Hay regalos que llegan adelantados y que son, también, inesperados.
En mi ciudad anclada en medio de los andes, leyendo los diarios, lamentaba no poder asistir a esos –cada vez- más frecuentes conciertos que sacuden Lima. A algunos he ido pues sería un sacrilegio pasarlos por alto (
Metallica), otros no me mueven un pelo (Arjona, Beyonce y demás animalejos por el estilo) y los más hubiera ido sino fuera por las 20 horas y la vida en juego que supone un viaje por tierra a Lima o los 160 dólares más impuestos del pasaje aéreo.
En esas estaba, lamentando no poder asistir al concierto que daría Joaquín Sabina en Lima, cuando mi compañera de siempre me sorprende mostrándome dos entradas en zona VIP como regalo adelantado del día del padre. Sin pensarlo mucho, hacemos maletas y, por una enfermedad inesperada, llevamos a la pequeña Mikaela a visitar a sus abuelos a la malhadada capital.
Había tenido la suerte de ver a Sabina hace muchos años en la Universidad Católica, cuando llegó de gira con Pablo Milanés y aun no era muy conocido por estos lares, por eso sabía que iba a ser una noche muy especial. Pero de eso había pasado ya mucho tiempo y mucha agua había corrido bajo el puente. Entre ellos, la edición de varios discos fundamentales de Sabina
(“Yo, mi, me, contigo”, “19 días y 500 noches”, entre otros) y una crisis de salud que casi se lo lleva por delante, obligándolo a bajar revoluciones, cigarrillos, trago y sustancias de dudosa procedencia.
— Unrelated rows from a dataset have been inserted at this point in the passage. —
  4-Hydroxybenzoate + all-trans-Nonaprenyl diphosphate <=> 3-Nonaprenyl-4-hydroxybenzoate. all-trans-Nonaprenyl diphosphate + 4-Hydroxybenzoate <=> Diphosphate + 3-Nonaprenyl-4-hydroxybenzoate (R07273, EC 2.5.1.39). Catalysed by 4-hydroxybenzoate polyprenyltransferase: coq2.
  (9Z,12Z,15Z)-Octadecatrienoic acid <=> Stearidonic acid. (9Z,12Z,15Z)-Octadecatrienoic acid + Reduced acceptor + Oxygen <=> Stearidonic acid + Acceptor + 2 H2O (R07861, EC 1.14.19.-). Catalysed by acyl-CoA 6-desaturase (Delta-6 desaturase): 113529790, 113529791.
  L-Aspartate <=> Oxaloacetate. L-Aspartate + 2-Oxoglutarate <=> Oxaloacetate + L-Glutamate (R00355, EC 2.6.1.1). Catalysed by aspartate aminotransferase, cytoplasmic: got1l1, got1; aspartate aminotransferase, mitochondrial: got2a.
  Pyruvate <=> Phosphoenolpyruvate. ATP + Pyruvate <=> ADP + Phosphoenolpyruvate (R00200, EC 2.7.1.40). Catalysed by pyruvate kinase: pklr (113525474), pkma (113526399), pkmb (113530218).

This pathway is Biosynthesis of secondary metabolites - Pangasianodon hypophthalmus (striped catfish).
KEGG pathway phyp01110
Class: Pathway map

La noche prometía y aunque el Jockey Plaza era un hormiguero de pituquería limeña, uno se emociona hasta el tuétano cuando ingresa a la pequeña explanada y ve el escenario dispuesto para ser motivo de comunión con uno de los ídolos musicales de mi vida universitaria, y, desde entonces, del resto de vida que me quede.
El frío limeño estaba más agresivo que de costumbre y alrededor de las 9:30 de la noche, Joaquín Sabina enfundado en su típico traje negro y su sombrero bombín, arrancó a su guitarra los primeros acordes de
“Tiramisú de Limón”, el primer single de su último disco
“Vinagre y Rosas”.
“Buenas noches, Lima, este no será un concierto cualquiera, porque esta no es una ciudad cualquiera”. Así iniciaba la pelea el viejo Joaquín en lo que sería la última presentación que cerraría su gira latinoamericana del 2010.
Durante casi tres horas Joaquín Sabina hizo un repaso –apretado- a lo mejor de su –extenso- repertorio. Poco a poco la gente se fue contagiando de la nicotina de sus versos y la noche se fue presentando redonda. No faltaron los clásicos (
“Aves de paso”, “Contigo”, “Y sin embargo” “Peor para el sol” “Calle melancolía”) y las nuevas canciones de los últimos discos. Confeso admirador de
Bryce y de las noches limeñas, Sabina estuvo con sus dos jóvenes hijas (
Carmela y Rocío, a quienes dedicó
“La del pirata cojo”) y su novia
Jimena, a la que cantó
“Rosa de Lima”. Con sus compinches musicales y amigos de toda la vida,
Pancho Verona y
Antonio García de Diego, acompañados por otros músicos sobresalientes, Sabina regaló una noche inolvidable a todos los que allí nos congregamos buscando reencontrarnos con aquel flaco de voz aguardentosa y resaqueada, que con sus canciones nos acompañaba –y lo sigue haciendo hasta ahora- y nos hacía enamorarnos de la noche y sus excesos.
“Princesa” fue el climax de la noche, con toda la gente cantando y gritando aquello de que:
“Ahora es demasiado tarde, princesa / búscate otro perro que te ladre, princesa”.
Grande Sabina, maestro de los versos sucios, las mujeres fáciles y las canciones inolvidables.